At a 2024 national organic and agroecology business summit held recently in Abuja, stakeholders took turn to speak on the additional areas of promoting the practices.
The Mandate Secretary, FCT Agriculture and Rural Development Secretariat (ARDS), Lawan Geidam, advocated for sustainable practice to develop resilient food systems that will benefit people.
The event, with the theme,”Towards Policies for Upscaling Organic Agroecological Businesses in Nigeria”, is aimed at fostering growth in the organic agriculture sector.
Geidam, who was represented by the Acting Director, Agric Services, in the Secretariat, Mr. Ofili Bennett, emphasised the success of organic and agroecological farming, reling on the active involvement of farmers, businesses and consumers.
He reassured attendees that the FCT Administration, led by the Minister, Nyesom Wike, and Minister of State, Dr. Mariya Mahmoud, remains dedicated to supporting initiatives that enhance the livelihood of residents.
Geidam described the partnership between the Secretariat and the organic and Agroecology initiative for a monthly exhibition and sale of organic products in the FCTA premises as a testament to this commitment.
“The ARDS remains committed to driving policies and initiatives that align with national goals and global standards”, Geidam said.
On her part, the Chairperson of Organic and Agroecology Initiative, Mrs. Janet Igho, urged residents to embrace healthy eating habits to sustain a good lifestyle. She stressed the importance of adopting organic practices, highlighting the benefits of going organic, growing organic and consuming organic products.
Igho expressed her optimism regarding the Agricultural Revival Programmes as articulated in President Bola Ahmed Tinubu’s “Renewed Hope Agenda”, which aims at fostering food and nutrition security.
She also extended her gratitude to ARDS for graciously allocating a space in the FCTA premises for the exhibition and sale of organic products, noting that the platform has been effectively used to advance the promotion of organic agriculture in FCT.
Igho outlined several benefits of organic agriculture which includes improved soil health, increased biodiversity, availability nutritious and healthy food and a reduced carbon footprint.
Stakeholders at the summit, underscored the critical need for enhanced private sector involvement and robust capacity building initiatives for farmers.

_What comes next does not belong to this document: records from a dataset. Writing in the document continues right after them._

Organism: Homo sapiens
Source: Harmonizome dataset LINCS L1000 CMAP Signatures of Differentially Expressed Genes for Small Molecules
Set type: small molecule perturbation
Association: gene-small molecule associations by differential expression of gene following small molecule perturbation
Measurement: gene expression by L1000 assay

Increased expression (55):
1060P11.3, ACKR3, AKR1C1, AKR1C2, ASNS, CHI3L1, CLU, COXFA4L2, CPE, CRYAB, CSRP2, CXCL14, DDIT4, DEPP1, DNAJB2, EPHB2, FBLN1, FBLN2, FLRT2, FRZB, GADD45B, GPNMB, HLA-DQA1, HLA-DQB1, ID2,
IGKC, IGL, ITGBL1, ITM2A, KLF4, KRT17, NEAT1, NEBL, NEDD9, NFATC3, NFIL3, NTRK2, NUAK1, NUPR1, PDGFD, PIR, PLS3, PPP1R3C, PSAT1, PTGDS, RBP1, RELN, RSRP1, ST3GAL5, TFF3,
TMT1A, TSC22D3, TSPYL5, UCHL1, XBP1

Decreased expression (50):
PHLDA1 TOP1 MYC FOSL1 MALL NR2F6 EREG HAS2 RNF128 PHLDA2 DUSP5 LDLR VCAN PRKCD G0S2 DLC1 STC1 ANPEP SLC2A3 SFRP1 MAFF H4C3 DUSP6 PNP HMGA2
PTGS2 TMEM158 PROM1 HS3ST1 SERPINB1 CXCL8 FERMT1 TFPI2 CLC TGFA F2RL1 MME HBEGF CHGB SRPX UAP1 DUSP4 RRM2 AREG SMURF2 IL1B CCNE2 SERPINB2 CDCP1 IER3

Gene set: BRD-A58767537_afatinib_HME1_3_h_3.33_um
Decreased expression (1000):
PCNA, DCK, C1QBP, PSMG1, PAFAH1B3, CDC20, KIF14, TIMM9, UBE2C, LBR, FABP5, CCNB2, HDAC2, POLE2, TSEN2, DLGAP5, STMN1, KIF20A, PLK1, CCNA2, MYC, MRPL12, RUVBL1, UQCR10, PSRC1,
SDHB, CD81, SUV39H1, TMEM109, CD320, IARS2, CDC25B, CDK7, CENPA, TOP2A, CDK4, ADI1, HOXA5, BIRC5, CDK1, SLC5A6, MSMO1, MAD2L1, NUP85, NIPSNAP1, TARBP1, DERA, AKR7A2, SH3D19, CRTAP,
NHP2, PSME1, S100A4, GTPBP8, RPA3, PCCB, FDFT1, RFC2, PYGL, ALDOC, HMMR, GTF2A2, HMGCS1, ASCC3, PRPF4, NDUFA7, VRK1, MCM3, GINS2, AURKA, TACC3, NIT2, TRIP13, THAP11, SNRPA,
OXCT1, NME4, AKT1, SNRNP25, DNM1L, SNRPF, NUP133, GYS1, GALE, CDCA3, DDB2, MRPS7, LAGE3, PUF60, CBX3, PDSS1, SNRPE, B4GAT1, TPX2, EBNA1BP2, ADH5, POLR2F, PARP1, NCAPH, KIF4A,
TRAP1, PLS1, TFB2M, TTK, UBP1, TSPAN6, SINHCAF, DNTTIP2, XPO1, STUB1, MRPS2, SRSF2, RACGAP1, ANXA7, PFN1, PPP2R3C, RUVBL2, SPPL2A, SESN1, MRPL16, OXA1L, NOP16, MRPL3, POLR3K, MEMO1,
PAXIP1, POLR1A, HADH, FKBP3, RNPS1, OAT, SLIRP, C2CD5, PBK, MCM6, NAT10, NIPSNAP2, PRMT1, LDHD, PPA2, SNRPD2, NUP205, BACE2, KIF11, PA2G4, HSD17B10, TOMM6, ABCE1, FAM216A, SLC25A10,
LSM3, MRPL17, TSPAN4, SLC37A4, CHEK2, SPDL1, UBR7, SNRPG, UBE3C, ELOVL6, NOLC1, TRIM28, PCMT1, ASPM, PTCD3, ZDHHC6, SLC27A5, AURKB, TIMM13, CD58, ACOD1, POLA2, NPR2, HNRNPF, TEX10,
PMPCA, SRSF3, COG2, IFITM3, DTYMK, NETO2, RNPEP, MRPL23, CCT7, SNRPA1, RAN, CYCS, PDCD5, IDI1, NEK2, LYPLA1, UXT, GRSF1, ANAPC1, ITGB3BP, LGALS3BP, NLRP2B, LSM4, LSM2, CDKN3,
TSPAN3, TUBB6, ITGAE, PRCP, NDUFS3, GTF2H5, WDR12, ASAH1, NNT, RPIA, BLCAP, CPNE3, GRPEL1, NDUFA3, NELFB, MRPS16, COASY, DBF4, HAUS4, UBA2, LMNB1, POLG2, MELK, SELENOW, TCERG1,
TFB1M, U2SURP, CDC123, NUP93, ATP5F1D, TM7SF3, SRSF7, MCM10, SIGMAR1, MCM7, PIMREG, YARS2, BCS1L, TRMT5, SF3B3, DEPDC1, JPT1, ATP5ME, MAPKAPK3, STOML2, DUS1L, TXNDC9, EXOSC8, COQ2, CCNF,
TUBA1B, FASTKD3, APEH, COX6B1, INSIG1, CEP55, ZNF146, MRPL58, DNAJC9, HEATR3, COQ3, SUMF2, TAF15, POP5, ASF1B, FLOT2, IFITM2, MCM5, PUS1, SEPTIN9, ANP32E, THOC7, TP53RK, MRPS35, CTPS1,
SUCLG2, KDM1A, FANCI, NUP54, HYAL2, GLOD4, CKAP5, CAPZB, CSTF3, NOL8, CENPX, SYPL1, FBXO5, MRPL19, CDCA4, SNUPN, PCBD1, WDR82, ELAVL1, TRA2B, GPD1L, BRIX1, PCNP, NUP37, HMGN1,
KIF15, OSGEPL1, DHCR7, CLNS1A, BTBD1, PRC1, G3BP1, SSBP1, HNRNPA2B1, POLR2L, CKAP2, ACSL3, MED28, POLR2H, NAE1, DPM3, HMGB2, MPHOSPH9, OIP5, FUS, CDC45, EIF4E, HJURP, NUSAP1, XPC,
HSPA14, IFITM1, SDHAF3, DEK, MTHFD1, PGAM4, DHX29, NDC1, NEDD8, WDR43, TCTN1, UBA3, MDH1, IFRD2, PPIH, ENTR1, MRPS27, MCRS1, ZNHIT3, SLC6A15, RHOT1, UCHL5, SKIC8, KIF23, CYTL1,
CAPN7, ATP5IF1, DUT, KANSL2, ZWILCH, OXSM, ICAM3, ARPC1A, COX17, SERBP1, NAA15, BID, ATP5MC3, MED21, YTHDF2, DHFR, USP39, DNPH1, GPSM2, CSE1L, NIP7, NDUFB6, NEIL3, TDP1, GPS1,
ALG6, SOX15, UNG, PUM2, BZW2, PPP1CB, PMS1, POLE3, ESD, MIS18A, COMMD8, CKS2, IMPDH2, LSM7, ECHS1, PPM1G, LSM5, TMEM147, MRPL42, CCT6A, HNRNPUL1, LAPTM4B, POLR2I, HSPE1, RMI1,
KIF18B, CAND1, TMEM106C, RFC3, CUEDC2, PAICS, NCBP2, NUP107, RBM14-RBM4, NPC2, RLIG1, MRPS30, FXN, OLA1, NUP43, SNX17, UBE2N, GEMIN2, YEATS4, NTHL1, SMARCD2, ERCC6L, GNPDA1, CTDNEP1, CASC3,
DNAAF2, STX10, APPL1, GLB1, SMC4, CRYZ, FEN1, NDUFA8, SS18L2, EAPP, RRM1, ECHDC1, USP1, MNAT1, METRN, SEPTIN7, TROAP, PCF11, RYK, ACY1, TMX1, GET1, ORC6, TUFM, PRPF8,
PDHB, CETN3, GALNT14, NOL11, HMG20B, PPP1R8, SLC25A2, RPL36, IDH3A, TSNAX, SIVA1, GYG1, MYCBP, SLC25A11, GTF2E2, RPL39L, MRPS33, YME1L1, CABIN1, HDAC1, FRAT2, LAMTOR2, GEMIN4, OXLD1, SHOC2,
HNRNPDL, TTC19, IMMT, TRMT112, ARHGDIB, PRKAG1, DAZAP1, KANSL1, TIMM23, FCER1A, CAPNS1, ARID4B, UQCRC1, TRIP6, NCAPG2, IPO7, PCLAF, SEMA4D, NPM3, ZBTB11, TK1, PTPN13, CS, G6PC3, SETMAR,
SELENOT, GGCT, PAGR1, ANP32A, FIS1, TBP, UBL5, MKRN2, PHKB, BCLAF1, TMPO, EIPR1, ATP5MJ, CETN2, SRRM1, ZNF207, CCT4, RGS2, AP2M1, NUCKS1, BZW1, PSMA4, CENPN, RAI1, TIA1,
NDUFA1, NSDHL, LOC112694756, CENPU, UNC119B, RWDD2B, CCNG1, GINS1, RMND1, NLRP4, HSD17B12, DCXR, CAMK2G, MRPL33, FBL, TGFBR2, TUBA1A, RBM23, RBMX, RNF167, ABITRAM, PRPF38B, CDCA8, MBNL1, PON2,
NME1, SHCBP1, TMEM187, SOAT2, TUBA1C, UBE2S, RAD23B, FOXM1, TIPIN, ACYP1, INTS13, CENPS-CORT, RPRD1A, CLUH, ANAPC15, CAB39, ADSL, AFG3L2, SMAGP, RPS6KA1, DHX15, SPC25, RPS15A, SELL, STK26,
GCSH, SLC25A12, MGST2, SF3A1, HNRNPR, DCPH1, HERC6, GAMT, DONSON, MRFAP1L1, XRCC5, ANP32B, GMPR2, PRMT3, HACD2, NUP210, FRG1, TASOR, TSEN34, SNRPB, MTCH2, EVL, PDCD2, MKI67, TRIM32,
THYN1, BAZ1A, CHEK1, LBHD1, HMGB1, BTN3A2, SYNE2, RHOA, TMEM33, MRPS22, ARPC1B, LINC02762, HSPB1, SNU13, TOP2B, PEBP1, DSN1, ANKRD17, SCAP, HMGB3, FPGS, NSMCE4A, HNRNPK, GADD45GIP1, BUD23,
ARF5, XPO6, ARL6IP5, SPG21, AP5M1, SNRPD3, CLPP, MYBL2, UQCRFS1, MCMBP, GTSE1, CDC7, PLSCR1, SERPINB6, GATD3, TMEM14A, PDLIM2, DENR, KIAA0586, DDX46, DECR2, GALNT11, DTL, PPP2R1A, ENDOG,
SUPT16H, ATRAID, SSNA1, RPL26L1, CCDC51, TSPAN14, APRT, HMGN2, YAF2, NCAPD3, SKP1, NOP56, TRAPPC3, IPO4, LSM6, NCKIPSD, SRP9, EZH2, HNRNPD, NUDT1, PRPF19, PSIP1, FASN, H2AC25, FAM111A,
ZBTB24, BCL7B, CIAO1, NDUFB3, S100A2, CKLF-CMTM1, LYSET, TRIAP1, RPL27, ACTR6, ATP5PF, RPS27, ERH, BRCA1, TKT, ZNF83, HNRNPA3, NCAPG, HSD17B11, PEX3, PFAS, MFF, NOC3L, POLR2M, ATP5PO,
ARMC1, CUL1, HMGCR, PRELID3B, THNSL2, RPS15, STK25, EIF3K, NDUFB2, CAPRIN1, RPP38, SYNCRIP, SAC3D1, UBE2NL, TMEM168, UBAC1, RXYLT1, NSMAF, PARPBP, CDC42EP4, CKS1B, MCM4, TOR1AIP1, PPRC1, NMI,
COMMD3-BMI1, UQCRC2, STIL, RSU1, MLC1, GGH, GGNBP2, FN3KRP, DSCC1, EIF3I, MSL1, KIF18A, ARFGAP2, TOMM70, PCBP4, HSDL2, SCARB1, CUTC, TCOF1, TOMM22, APOBEC3C, ZMYM3, MRPS34, PRPS2, USP14,
CCNB1IP1, CHPT1, VDAC3, TEFM, NUP62, VDAC1, UBE2E1, PAIP1, CHRNA5, EMC8, FSTL3, RPL36AL, MAP3K6, ZNF692, SMARCE1, COX5B, DEXI, TATDN2, CAPZA2, FASTKD1, WRAP73, ALDH1A3, TAX1BP3, NISCH, PTTG1,
COX16, METTL8, IMPDH1, ANAPC5, GEMIN6, PGM1, LTA4H, TMOD3, SEC23A, DGUOK, RPL9, ATP5MC1, SRMS, BOLA1, HACD1, RPRD2, HAT1, URB2, SUB1, PNN, MAK16, MRS2, FAM174C, ANXA3, DDX39A,
SEPHS1, TZMP1, EFEMP1, COA1, SF3B5, NARS2, CENPF, ZNF274, DAG1, RNF130, RFX7, MRPS17, ATP5F1A, PITRM1, KPNA2, ICMT, CENPM, RPL12, TFAM, INTS12, PSME3, IPO9, CDK2AP1, FGFBP1, WDR18,
MLST8, SMYD2, PTMA, FBXO17, QDPR, PHB2, REV3L, TM2D3, DARS2, LRIG1, UBE2G2, RPS7, PFKM, MRPL46, MOAP1, CCT2, ASAP1, PNRC2, BRD3, MARCHF7, HACD3, CRYL1, RFC4, BICD2, RCAN2,
SPCS1, ELAC2, ARL6IP4, RPS10, DCPS, ZWINT, MRPL39, NOAZFP, INPP5A, RPL41, RPS3A, TMEM231, PUS7, REPIN1, UBB, JPT2, PLAC8, CHTOP, MRTO4, PRKDC, AK4, CHCHD7, RPL23A, ACTN1, AKAP10,
CCDC59, ADISSP, STOM, DBR1, ETFB, FLNA, HARS1, BST2, TSPYL1, CRLF3, NR2F2, AP2S1, SF3A3, DNAJB6, CCL19, BLMH, COPZ1, MORC3, TMEM267, MOCS2, RPL30, PTBP1, LRRC47, TMEM43, WDR3,
CYREN, HOXA7, FXYD1, TUBGCP4, RPP40, FBXW2, YTHDF3, UROS, CLK4, SNX5, TOMM20, WDR83OS, SCAF8, PMF1-BGLAP, POLD1, NASP, PRKCB, NUP160, COX5A, CIRBP, MRPL15, DCTD, SOCS5, HNRNPM, PLIN3,
CSK, FUZ, ELP5, HLA-DRB4, NXT1, ABHD10, CNBP, AHCY, RWDD1, GCA, RPS18, ATP5MF, RABL6, SSRP1, TMEM183A, SLK, FERMT1, SPTLC1, POMZP3, NDUFC1, EEF1A1, PSMB8, RNF138, NAP1L4, CLOCK,
PPP1CC, LDHB, PARP2, GNG10, HDHD5, TMEM186, SRSF1, BARD1, POLR2G, PNPO, PPP2R2A, FBXL5, MAGEA12, S100A3, PSMD8, PPIA, RPH3A, NUTF2, POLK, AIMP1, RRS1, RPS4X, CDK6, PCNT, ASDURF,
CDT1, TARBP2, PLK4, ARPC5, GPHN, FAT2, F2R, PIK3R4, ALDH9A1, ECT2, MPV17, ARPC5L, GCFC2, ZFYVE21, ITGB1BP1, PSMG2, CLASRP, DDIT4, DEAF1, CD1C, ARL10, NFYB, AKAP11, ACTG1, TUBB4B
AF-60-GR11_0.01uM
Homo sapiens, Harmonizome dataset NIBR DRUG-seq U2OS MoA Box Gene Expression Profiles

Dose=0.01uM, 4-(4-Benzylphenylamino)-6-(2-morpholinoethylamino)-1,7-naphthyridine-3-carbonitrile, Tpl-2/Cot (MAP3K8) Kinase Inhibitors targeting MAP3K8 (Novartis, 11496376)

Link: https://pubchem.ncbi.nlm.nih.gov/compound/11496376
Set type: drug perturbation
Association: gene-drug perturbation associations by differential expression of gene following drug perturbation
Measurement: gene expression by RNA-seq

Increased expression (14):
- ENAM (enamelin)
- RPL32 (ribosomal protein L32)
- MYL6 (myosin light chain 6)
- PPDPF (pancreatic progenitor cell differentiation and proliferation factor)
- MYL2 (myosin light chain 2)
- MYL12B (myosin light chain 12B)
- IFI27L2 (interferon alpha inducible protein 27 like 2)
- RSL1D1 (ribosomal L1 domain containing 1)
- RPS16 (ribosomal protein S16)
- SNRPD2 (small nuclear ribonucleoprotein D2 polypeptide)
- DAD1 (defender against cell death 1)
- MRPL34 (mitochondrial ribosomal protein L34)
- NDUFS8 (NADH:ubiquinone oxidoreductase core subunit S8)
- NT5DC2 (5'-nucleotidase domain containing 2)

Decreased expression (9):
- CFLAR (CASP8 and FADD like apoptosis regulator)
- EPB41 (erythrocyte membrane protein band 4.1)
- TMEM9B (TMEM9 domain family member B)
- MTF2 (metal response element binding transcription factor 2)
- AKAP12 (A-kinase anchoring protein 12)
- RDX (radixin)
- CNNM3 (cyclin and CBS domain divalent metal cation transport mediator 3)
- FCSK (fucose kinase)
- MED21 (mediator complex subunit 21)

They highlighted the importance of implementing supportive policies to foster the growth of the organic agriculture sector.
In the light of the significant challenges facing Nigeria’s agricultural landscape, stakeholders decided that organic agricultural practices present sustainable solutions and a pathway for a more resilient and productive farming systems.
The three-day summit featured exhibitions showcasing organic foods, fruits, vegetables and fertilizers, providing an opportunity for residents to better appreciate the benefits of production and consumption of organic agricultural products.